Day 9 prompt: write a concrete poem wherein the lines and words are organized into a shape that reflects the theme of the poem. Old, beat up baseballs, covered in electrical tape, were not always spherical either. This must be viewed on the site. Email will not provide the shape.
***
Sandlot baseball,
stickball, wiffleball, were all
for me, when I was a cantankerous lad
of some age without a uniform or cap, and maybe
a black taped ball in hand, air, or a grounder to bounce
just right to smack my face, but no such fear did I ever show,
even though I had bouncing grounders or fliers catch me taking
a peek to home or second, at the runner, and not a catch would I
make, or when batting rocket arm riley wound up to heave a bean
ball shot at me wearing no sissy hard hat or gloves or pads, just me
in the sun on a warm summer day doing things with balls or games,
like burn-out, whatever cleat-less shoes we had worked and we had
no managers, couches, parents, or girlfriends to bother with us. An
old dog chased our ball, swiping it, tearing the tape, and left us to
scavenge for a new old beat-up ball. The dog would not give
ours back. We could not catch one old dog. I recall many
memories of taped balls and bats and days when we
would just play the day away with whatever we
had. That left us with only memories of balls,
old dogs, and names of many games
we played in those dirty
old sandlots.
***
Look both ways, but do not take your eye off the ball.
Mind the gaps but take the longest lead you can safely manage.
Day 8 prompt: Use a portion of a poem from a twitter bot as seed (inspiration) to write a poem.
Confession: I dislike the words twitter, tweet, and bot. It’s getting late. I need a poem. I’ve read nearly all of Anne Carson’s “The Glass Essay” searching. I considered her “Where does unbelief begin?” and discovered her phrase, “That was the night that centered Heaven and Hell,” which I may use later. I pondered Richard Siken’s words, “Let’s admit, without apology, what we do to each other” and “This has nothing to do with faith but is still a good question.” I did the perusal work of reviewing several twitter bots. Nothing worked.
Then, as I was re-reading Tim O’Brien’s The Things They Carried (1990), I found it. I try to do “optional” prompts. I hope I semi-followed the elective prompt with a twist.

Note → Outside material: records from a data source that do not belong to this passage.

One subsystem of AGORA2 Staphylococcus aureus subsp aureus 21266, a genome-scale metabolic model of Staphylococcus aureus subsp aureus 21266, version 2.01: 7 reactions and 5 genes.

reaction | equation | compartment | EC | gene rule | PMID
geranylgeranyltranstransferase | 2-trans,6-trans,10-trans-geranylgeranyl diphosphate(3-) + Isopentenyl diphosphate => all-trans-Pentaprenyl diphosphate + Diphosphate | cytosol | 2.5.1.81 | SA21266_RS09385 or SA21266_RS09375 | -
trans-pentaprenyltranstransferase | Isopentenyl diphosphate + all-trans-Pentaprenyl diphosphate => all-trans-Hexaprenyl diphosphate + Diphosphate | cytosol | 2.5.1.90 | SA21266_RS09385 or SA21266_RS09375 | -
trans-hexaprenyltranstransferase | all-trans-Hexaprenyl diphosphate + Isopentenyl diphosphate => all-trans-Heptaprenyl diphosphate + Diphosphate | cytosol | 2.5.1.30 | SA21266_RS09385 and SA21266_RS09375 | -
all-trans-Heptaprenyltransferase | all-trans-Heptaprenyl diphosphate + Isopentenyl diphosphate => all-trans-Octaprenyl diphosphate + Diphosphate | cytosol | 2.5.1.90 | - | -
2-C-methyl-D-erythritol 4-phosphate cytidylyltransferase | 2-C-methyl-D-erythritol 4-phosphate + CTP + H+ => 4-(cytidine 5-diphospho)-2-C-methyl-D-erythritol + Diphosphate | cytosol | 2.7.7.60 | SA21266_RS16600 or SA21266_RS16580 | -
4-(cytidine 5-diphospho)-2-C-methyl-D-erythritol kinase | 4-(cytidine 5-diphospho)-2-C-methyl-D-erythritol + ATP => 2-phospho-4-(cytidine 5-diphospho)-2-C-methyl-D-erythritol + ADP + H+ | cytosol | 2.7.1.148 | SA21266_RS05850 | -
prenyl transferase | Farnesyl diphosphate + 4 Isopentenyl diphosphate => all-trans-Heptaprenyl diphosphate + 4 Diphosphate | cytosol | 2.5.1.30 | - | -

Subsystem: Terpenoid backbone biosynthesis
AGORA2 Salmonella enterica subsp enterica serovar 4512i str CVM23701: Vitamin A metabolism
Organism: Salmonella enterica subsp enterica serovar 4512i str CVM23701
4 reactions and 9 genes.

1. Retinol Dehydrogenase (All-Trans), EC 1.1.1.1, 1.1.1.105
   NAD+ + All-trans-Retinol ⇌ H+ + NADH + All-trans-Retinal  (cytosol)
   Genes: WP_000152563.1 or SE451236_RS13870 or WP_000864924.1 or SE451236_RS14805 or WP_001058724.1 or SE451236_RS05470
   Rhea 21287; KEGG R02124; MetaNetX MNXR103439

2. Retinol Isomerase (11-Cis), EC 5.2.1.7
   All-trans-Retinol ⇌ 11-cis-retinol  (cytosol)
   Genes: WP_001216339.1
   MetaNetX MNXR104002

3. Long-Chain-Alcohol O-Fatty-Acyltransferase, EC 2.3.1.75, 2.3.1.76, 2.3.1.135
   Palmitoyl-CoA (n-C16:0CoA) + 11-cis-retinol ⇌ 11-Cis-Retinyl-Palmitate + CoA  (cytosol)
   Genes: SE451236_RS18055 or WP_000086692.1
   KEGG R08381

4. Acyl-CoA:retinol O-acyltransferase
   Acyl coenzyme A + All-trans-Retinol ⇌ Retinyl Ester + CoA + H+  (cytosol)
   Genes: SE451236_RS18055 or WP_000086692.1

My poem is based on a scene from O’Brien’s book, specifically from the chapter, “On the Rainy River.” Tim writes of sitting in a small boat 20 yards from Canada while facing his inner dilemma of doing what he thinks is morally right and what his family and most people (at the time) thought he should do: to accept his draft notice and fight in the Viet Nam War.

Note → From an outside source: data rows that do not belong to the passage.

Tryptophan biosynthesis, chorismate => tryptophan (module M00023, complete in this genome)
Step 1: Chorismate <=> Anthranilate. Chorismate + Ammonia <=> Anthranilate + Pyruvate + H2O (R00985, EC 4.1.3.27). Catalysed by anthranilate synthase component I: DFI_09155; anthranilate synthase component II: DFI_08990. Alternatively: Chorismate + L-Glutamine <=> Anthranilate + Pyruvate + L-Glutamate (R00986, EC 4.1.3.27). Catalysed by anthranilate synthase component I: DFI_09155; anthranilate synthase component II: DFI_08990.
Step 2: Anthranilate <=> N-(5-Phospho-D-ribosyl)anthranilate. N-(5-Phospho-D-ribosyl)anthranilate + Diphosphate <=> Anthranilate + 5-Phospho-alpha-D-ribose 1-diphosphate (R01073, EC 2.4.2.18). Catalysed by anthranilate phosphoribosyltransferase: DFI_08985.
Step 3: N-(5-Phospho-D-ribosyl)anthranilate <=> 1-(2-Carboxyphenylamino)-1-deoxy-D-ribulose 5-phosphate (R03509, EC 5.3.1.24). Catalysed by phosphoribosylanthranilate isomerase: DFI_13600.
Step 4: 1-(2-Carboxyphenylamino)-1-deoxy-D-ribulose 5-phosphate <=> Indoleglycerol phosphate. 1-(2-Carboxyphenylamino)-1-deoxy-D-ribulose 5-phosphate <=> Indoleglycerol phosphate + CO2 + H2O (R03508, EC 4.1.1.48). Catalysed by indole-3-glycerol phosphate synthase: DFI_06045.
Step 5: Indoleglycerol phosphate <=> L-Tryptophan. L-Serine + Indoleglycerol phosphate <=> L-Tryptophan + D-Glyceraldehyde 3-phosphate + H2O (R02722, EC 4.2.1.20). Catalysed by tryptophan synthase alpha chain: DFI_06735; tryptophan synthase beta chain: DFI_06730.

Glyoxylate cycle (module M00012, complete in this genome)
Step 1: Acetyl-CoA + Oxaloacetate <=> Citrate. Citrate + CoA <=> Acetyl-CoA + H2O + Oxaloacetate (R00351, EC 2.3.3.1, 2.3.3.3, 2.3.3.5). Catalysed by citrate synthase: DFI_03025, DFI_11400; citrate (Re)-synthase: DFI_11390.
Step 2: Citrate <=> cis-Aconitate. Citrate <=> cis-Aconitate + H2O (R01325, EC 4.2.1.3). Catalysed by aconitate hydratase: DFI_04820.
Step 3: cis-Aconitate <=> Isocitrate. Isocitrate <=> cis-Aconitate + H2O (R01900, EC 4.2.1.3). Catalysed by aconitate hydratase: DFI_04820.
Step 4: Isocitrate <=> Glyoxylate. Isocitrate <=> Succinate + Glyoxylate (R00479, EC 4.1.3.1). Catalysed by isocitrate/methylisocitrate lyase: DFI_05370.
Step 5: Acetyl-CoA + Glyoxylate <=> (S)-Malate. (S)-Malate + CoA <=> Acetyl-CoA + H2O + Glyoxylate (R00472, EC 2.3.3.9). Catalysed by malate synthase: DFI_05365.
Step 6: (S)-Malate <=> Oxaloacetate. (S)-Malate + NAD+ <=> Oxaloacetate + NADH + H+ (R00342, EC 1.1.1.37). Catalysed by malate dehydrogenase: DFI_01060.
One subsystem of Geobacter sulfurreducens PCA (Dengtongchu/Genome-metabolic-model), a genome-scale metabolic model of Geobacter sulfurreducens PCA: 3 reactions and 1 gene.
The model file names no subsystems; reactions are grouped by the subsystem or pathway that their identifiers have in BiGG, VMH, KEGG or MetaCyc.

- H2O + Nicotinamide adenine dinucleotide + Propanal => 2 H+ + Nicotinamide adenine dinucleotide - reduced + Propionate (n-C3:0) in the cytosol. Aldehyde dehydrogenase  propanal  NAD, no gene assigned. MetaNetX MNXR95751.
- Aminoacetaldehyde C2H5NO + H2O + Nicotinamide adenine dinucleotide => Glycine + 2 H+ + Nicotinamide adenine dinucleotide - reduced in the cytosol. Aldehyde dehydrogenase  aminoacetaldehyde  NAD, no gene assigned. MetaNetX MNXR95752.
- Beta D glucose 6 phosphate <=> Beta D Glucose 1 phosphate in the cytosol. B phosphoglucomutase (EC 5.4.2.6), encoded by AAR35216_1. Rhea 20113, 20114; KEGG R02728; MetaNetX MNXR102549.

Subsystem: Carbohydrates and related molecules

The Embarrassment of Tears
It was a moral freeze,
part hallucination, he supposed,
as paralysis took his heart,
a tightness he wants me to feel.
He could swim but he saw them,
a blind poet scribbling notes, people,
his past and his future, and mine.
His conscience lost the battle in a war
it could not win. He would do it.
He would go to the war –
he would kill, and maybe die
because he was embarrassed
not to. That was the thing.
And so, he sat in the boat,
and he cried, but he did not die.
Not a happy ending, his war,
his book, our war. He went to the war.
He was a coward, he claims,
because he stuffed it for them,
for their love, which he carried then,
and carries today. I disagree.
He asks me, and you,
would you cry? The scene jerks
my tears, not for Tim, or the war,
but for me. I was not in his boat.
Sit in your boat and look both ways, to Canada or to home.
Mind the gaps, there may a book or a poem in them.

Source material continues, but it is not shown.